- **Data records**:
## Phenylalanine biosynthesis, chorismate => phenylpyruvate => phenylalanine (module M00024, complete in this genome)
1) Chorismate <=> Prephenate (R01715, EC 5.4.99.5). Catalysed by chorismate mutase / prephenate dehydratase: pheA (MJ205_04735).
2) Prephenate => Phenylpyruvate. Prephenate <=> Phenylpyruvate + H2O + CO2 (R01373, EC 4.2.1.51). Catalysed by chorismate mutase / prephenate dehydratase: pheA.
3) Phenylpyruvate => L-Phenylalanine. L-Phenylalanine + 2-Oxoglutarate <=> Phenylpyruvate + L-Glutamate (R00694, EC 2.6.1.1, 2.6.1.57, 2.6.1.9). Catalysed by aspartate aminotransferase: MJ205_04975, MJ205_22380; histidinol-phosphate aminotransferase: hisC, MJ205_03455; aromatic-amino-acid transaminase: MJ205_07185.

## Ornithine biosynthesis, glutamate => ornithine (module M00028, complete in this genome)
1) L-Glutamate => N-Acetyl-L-glutamate. Reaction R00259. No gene of this genome is placed on this step.
2) N-Acetyl-L-glutamate => N-Acetyl-L-glutamate 5-phosphate. ATP + N-Acetyl-L-glutamate <=> ADP + N-Acetyl-L-glutamate 5-phosphate (R02649, EC 2.7.2.8). Catalysed by acetylglutamate kinase: argB (MJ205_23390).
3) N-Acetyl-L-glutamate 5-phosphate => N-Acetyl-L-glutamate 5-semialdehyde. N-Acetyl-L-glutamate 5-semialdehyde + Orthophosphate + NADP+ <=> N-Acetyl-L-glutamate 5-phosphate + NADPH + H+ (R03443, EC 1.2.1.38). Catalysed by N-acetyl-gamma-glutamyl-phosphate reductase: argC (MJ205_04515), argC (MJ205_18725).
4) N-Acetyl-L-glutamate 5-semialdehyde => N-Acetylornithine. Reaction R02283. No gene of this genome is placed on this step.
5) N-Acetylornithine => L-Ornithine. N-Acetylornithine + H2O <=> Acetate + L-Ornithine (R00669, EC 3.5.1.16). Catalysed by acetylornithine deacetylase: argE (MJ205_12785).

## Arginine biosynthesis, ornithine => arginine (module M00844, complete in this genome)
1) Carbamoyl phosphate + L-Ornithine => L-Citrulline. Carbamoyl phosphate + L-Ornithine <=> Orthophosphate + L-Citrulline (R01398, EC 2.1.3.3). Catalysed by ornithine carbamoyltransferase: argF (MJ205_13880).
2) L-Citrulline + L-Aspartate => N-(L-Arginino)succinate. ATP + L-Citrulline + L-Aspartate <=> AMP + Diphosphate + N-(L-Arginino)succinate (R01954, EC 6.3.4.5). Catalysed by argininosuccinate synthase: argG (MJ205_06260).
3) N-(L-Arginino)succinate => L-Arginine + Fumarate. N-(L-Arginino)succinate <=> Fumarate + L-Arginine (R01086, EC 4.3.2.1). Catalysed by argininosuccinate lyase: argH (MJ205_01920).

## Citrate cycle, first carbon oxidation, oxaloacetate => 2-oxoglutarate (module M00010, complete in this genome)
1) Oxaloacetate + Acetyl-CoA => Citrate. Citrate + CoA <=> Acetyl-CoA + H2O + Oxaloacetate (R00351, EC 2.3.3.5). Catalysed by 2-methylcitrate synthase: prpC (MJ205_10785).
2) Citrate => Isocitrate. Citrate <=> cis-Aconitate + H2O (R01325, EC 4.2.1.3). Catalysed by aconitate hydratase 2 / 2-methylisocitrate dehydratase: acnB (MJ205_13430). Then: Isocitrate <=> cis-Aconitate + H2O (R01900, EC 4.2.1.3). Catalysed by aconitate hydratase 2 / 2-methylisocitrate dehydratase: acnB. Alternatively: Citrate <=> Isocitrate (R01324, EC 4.2.1.3). Catalysed by aconitate hydratase 2 / 2-methylisocitrate dehydratase: acnB.
3) Isocitrate => 2-Oxoglutarate. Reaction R01899 then R00268 or R00267 or R00709. No gene of this genome is placed on this step.

## Proline biosynthesis, glutamate => proline (module M00015, complete in this genome)
1) L-Glutamate => L-Glutamyl 5-phosphate. ATP + L-Glutamate <=> ADP + L-Glutamyl 5-phosphate (R00239, EC 2.7.2.11). Catalysed by glutamate 5-kinase: proB (MJ205_01090).
2) L-Glutamyl 5-phosphate => L-Glutamate 5-semialdehyde. Reaction R03313. No gene of this genome is placed on this step.
3) L-Glutamate 5-semialdehyde => (S)-1-Pyrroline-5-carboxylate. L-Glutamate 5-semialdehyde <=> (S)-1-Pyrroline-5-carboxylate + H2O (R03314). Non-enzymatic.
4) (S)-1-Pyrroline-5-carboxylate => L-Proline. L-Proline + NADP+ <=> (S)-1-Pyrroline-5-carboxylate + NADPH + H+ (R01251, EC 1.5.1.2). Catalysed by pyrroline-5-carboxylate reductase: proC (MJ205_22895).

## Isoleucine biosynthesis, pyruvate => 2-oxobutanoate (module M00535, partly present)
1) Pyruvate => (R)-2-Methylmalate. Reaction R07399. No gene of this genome is placed on this step.
2) (R)-2-Methylmalate => 2-Methylmaleate. (R)-2-Methylmalate <=> 2-Methylmaleate + H2O (R03896, EC 4.2.1.35). Catalysed by 3-isopropylmalate/(R)-2-methylmalate dehydratase large subunit: leuC (MJ205_03745), leuC (MJ205_14865); 3-isopropylmalate/(R)-2-methylmalate dehydratase small subunit: leuD (MJ205_03740).
3) 2-Methylmaleate => D-erythro-3-Methylmalate. 2-Methylmaleate + H2O <=> D-erythro-3-Methylmalate (R03898, EC 4.2.1.35). Catalysed by 3-isopropylmalate/(R)-2-methylmalate dehydratase large subunit: leuC; 3-isopropylmalate/(R)-2-methylmalate dehydratase small subunit: leuD.
4) D-erythro-3-Methylmalate => 2-Oxobutanoate. 2-Oxobutanoate + CO2 + NADH + H+ <=> D-erythro-3-Methylmalate + NAD+ (R00994, EC 1.1.1.85). Catalysed by 3-isopropylmalate dehydrogenase: leuB (MJ205_14880).

## Further reactions
* L-Cystathionine => L-Homocysteine. L-Cystathionine + H2O <=> L-Homocysteine + Ammonia + Pyruvate (R01286, EC 4.4.1.13). Catalysed by cysteine-S-conjugate beta-lyase: MJ205_12155.
* N-Acetyl-L-citrulline => L-Citrulline. N-Acetyl-L-citrulline + H2O <=> Acetate + L-Citrulline (R09107, EC 3.5.1.16). Catalysed by acetylornithine deacetylase: argE.
* L-Threonine => 2-Oxobutanoate. L-Threonine <=> 2-Oxobutanoate + Ammonia (R00996, EC 4.3.1.19). Catalysed by threonine dehydratase: MJ205_23510.
* L-Methionine => S-Adenosyl-L-methionine. Orthophosphate + Diphosphate + S-Adenosyl-L-methionine <=> ATP + L-Methionine + H2O (R00177, EC 2.5.1.6). Catalysed by S-adenosylmethionine synthetase: metK (MJ205_00565).
* L-Arginine => L-Ornithine + Urea. L-Arginine + H2O <=> L-Ornithine + Urea (R00551, EC 3.5.3.1). Catalysed by arginase: rocF (MJ205_07085).
* O-Phospho-L-homoserine => L-Threonine. O-Phospho-L-homoserine + H2O <=> L-Threonine + Orthophosphate (R01466, EC 4.2.3.1). Catalysed by threonine synthase: thrC (MJ205_14755).
* D-Fructose 1,6-bisphosphate <=> D-Glyceraldehyde 3-phosphate. D-Fructose 1,6-bisphosphate <=> Glycerone phosphate + D-Glyceraldehyde 3-phosphate (R01068, EC 4.1.2.13). Catalysed by fructose-bisphosphate aldolase, class II: fba (MJ205_18340).
* 3-(4-Hydroxyphenyl)pyruvate => L-Tyrosine. L-Tyrosine + 2-Oxoglutarate <=> 3-(4-Hydroxyphenyl)pyruvate + L-Glutamate (R00734, EC 2.6.1.1, 2.6.1.57, 2.6.1.9). Catalysed by aspartate aminotransferase: MJ205_04975, MJ205_22380; histidinol-phosphate aminotransferase: hisC, MJ205_03455; aromatic-amino-acid transaminase: MJ205_07185.
* Prephenate => L-Arogenate. Oxaloacetate + L-Arogenate <=> L-Aspartate + Prephenate (R01731, EC 2.6.1.57). Catalysed by aromatic-amino-acid transaminase: MJ205_07185.
* L-Arogenate => L-Phenylalanine. L-Arogenate <=> L-Phenylalanine + H2O + CO2 (R00691, EC 4.2.1.51). Catalysed by chorismate mutase / prephenate dehydratase: pheA.
* alpha-Isopropylmalate => (2R,3S)-3-Isopropylmalate. (2R,3S)-3-Isopropylmalate <=> alpha-Isopropylmalate (R10170, EC 4.2.1.33). Catalysed by 3-isopropylmalate/(R)-2-methylmalate dehydratase large subunit: leuC; 3-isopropylmalate/(R)-2-methylmalate dehydratase small subunit: leuD.
* (2R,3S)-3-Isopropylmalate => 4-Methyl-2-oxopentanoate. (2R,3S)-3-Isopropylmalate + NAD+ <=> 4-Methyl-2-oxopentanoate + CO2 + NADH + H+ (R10052, EC 1.1.1.85). Catalysed by 3-isopropylmalate dehydrogenase: leuB.
* L-Aspartate <=> Oxaloacetate. L-Aspartate + 2-Oxoglutarate <=> Oxaloacetate + L-Glutamate (R00355, EC 2.6.1.1). Catalysed by aspartate aminotransferase: MJ205_04975, MJ205_22380.
* L-Glutamate => L-Glutamine. ATP + L-Glutamate + Ammonia <=> ADP + Orthophosphate + L-Glutamine (R00253, EC 6.3.1.2). Catalysed by glutamine synthetase: glnA (MJ205_10485).
* L-Serine => Pyruvate. L-Serine <=> Pyruvate + Ammonia (R00220, EC 4.3.1.19). Catalysed by threonine dehydratase: MJ205_23510.
* (S)-1-Pyrroline-5-carboxylate => L-Proline. L-Proline + NAD+ <=> (S)-1-Pyrroline-5-carboxylate + NADH + H+ (R01248, EC 1.5.1.2). Catalysed by pyrroline-5-carboxylate reductase: proC.
* L-Phenylalanine => L-Tyrosine. Tetrahydrobiopterin + L-Phenylalanine + Oxygen <=> Dihydrobiopterin + L-Tyrosine + H2O (R01795, EC 1.14.16.1). Catalysed by phenylalanine-4-hydroxylase: phhA (MJ205_17240).
* O-Acetyl-L-serine => S-Sulfo-L-cysteine. O-Acetyl-L-serine + Thiosulfate <=> S-Sulfo-L-cysteine + Acetate (R03132, EC 2.5.1.144). Catalysed by S-sulfo-L-cysteine synthase (O-acetyl-L-serine-dependent): cysM (MJ205_04355).
* L-Histidinol => L-Histidine. L-Histidinol + 2 NAD+ + H2O <=> L-Histidine + 2 NADH + 2 H+ (R01158, EC 1.1.1.23). Catalysed by histidinol dehydrogenase: hisD.
* L-Leucine <=> 4-Methyl-2-oxopentanoate. L-Leucine + 2-Oxoglutarate <=> 4-Methyl-2-oxopentanoate + L-Glutamate (R01090, EC 2.6.1.42). Catalysed by branched-chain amino acid aminotransferase: MJ205_20675.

- **Task to carry out**:
From the records above, print only the lines between the one holding "1) Carbamoyl phosphate" and the one holding "## Isoleucine biosynthesis, pyruvate", inclusive, exactly as they stand.

- **Worked solution**:
1) Carbamoyl phosphate + L-Ornithine => L-Citrulline. Carbamoyl phosphate + L-Ornithine <=> Orthophosphate + L-Citrulline (R01398, EC 2.1.3.3). Catalysed by ornithine carbamoyltransferase: argF (MJ205_13880).
2) L-Citrulline + L-Aspartate => N-(L-Arginino)succinate. ATP + L-Citrulline + L-Aspartate <=> AMP + Diphosphate + N-(L-Arginino)succinate (R01954, EC 6.3.4.5). Catalysed by argininosuccinate synthase: argG (MJ205_06260).
3) N-(L-Arginino)succinate => L-Arginine + Fumarate. N-(L-Arginino)succinate <=> Fumarate + L-Arginine (R01086, EC 4.3.2.1). Catalysed by argininosuccinate lyase: argH (MJ205_01920).

## Citrate cycle, first carbon oxidation, oxaloacetate => 2-oxoglutarate (module M00010, complete in this genome)
1) Oxaloacetate + Acetyl-CoA => Citrate. Citrate + CoA <=> Acetyl-CoA + H2O + Oxaloacetate (R00351, EC 2.3.3.5). Catalysed by 2-methylcitrate synthase: prpC (MJ205_10785).
2) Citrate => Isocitrate. Citrate <=> cis-Aconitate + H2O (R01325, EC 4.2.1.3). Catalysed by aconitate hydratase 2 / 2-methylisocitrate dehydratase: acnB (MJ205_13430). Then: Isocitrate <=> cis-Aconitate + H2O (R01900, EC 4.2.1.3). Catalysed by aconitate hydratase 2 / 2-methylisocitrate dehydratase: acnB. Alternatively: Citrate <=> Isocitrate (R01324, EC 4.2.1.3). Catalysed by aconitate hydratase 2 / 2-methylisocitrate dehydratase: acnB.
3) Isocitrate => 2-Oxoglutarate. Reaction R01899 then R00268 or R00267 or R00709. No gene of this genome is placed on this step.

## Proline biosynthesis, glutamate => proline (module M00015, complete in this genome)
1) L-Glutamate => L-Glutamyl 5-phosphate. ATP + L-Glutamate <=> ADP + L-Glutamyl 5-phosphate (R00239, EC 2.7.2.11). Catalysed by glutamate 5-kinase: proB (MJ205_01090).
2) L-Glutamyl 5-phosphate => L-Glutamate 5-semialdehyde. Reaction R03313. No gene of this genome is placed on this step.
3) L-Glutamate 5-semialdehyde => (S)-1-Pyrroline-5-carboxylate. L-Glutamate 5-semialdehyde <=> (S)-1-Pyrroline-5-carboxylate + H2O (R03314). Non-enzymatic.
4) (S)-1-Pyrroline-5-carboxylate => L-Proline. L-Proline + NADP+ <=> (S)-1-Pyrroline-5-carboxylate + NADPH + H+ (R01251, EC 1.5.1.2). Catalysed by pyrroline-5-carboxylate reductase: proC (MJ205_22895).

## Isoleucine biosynthesis, pyruvate => 2-oxobutanoate (module M00535, partly present)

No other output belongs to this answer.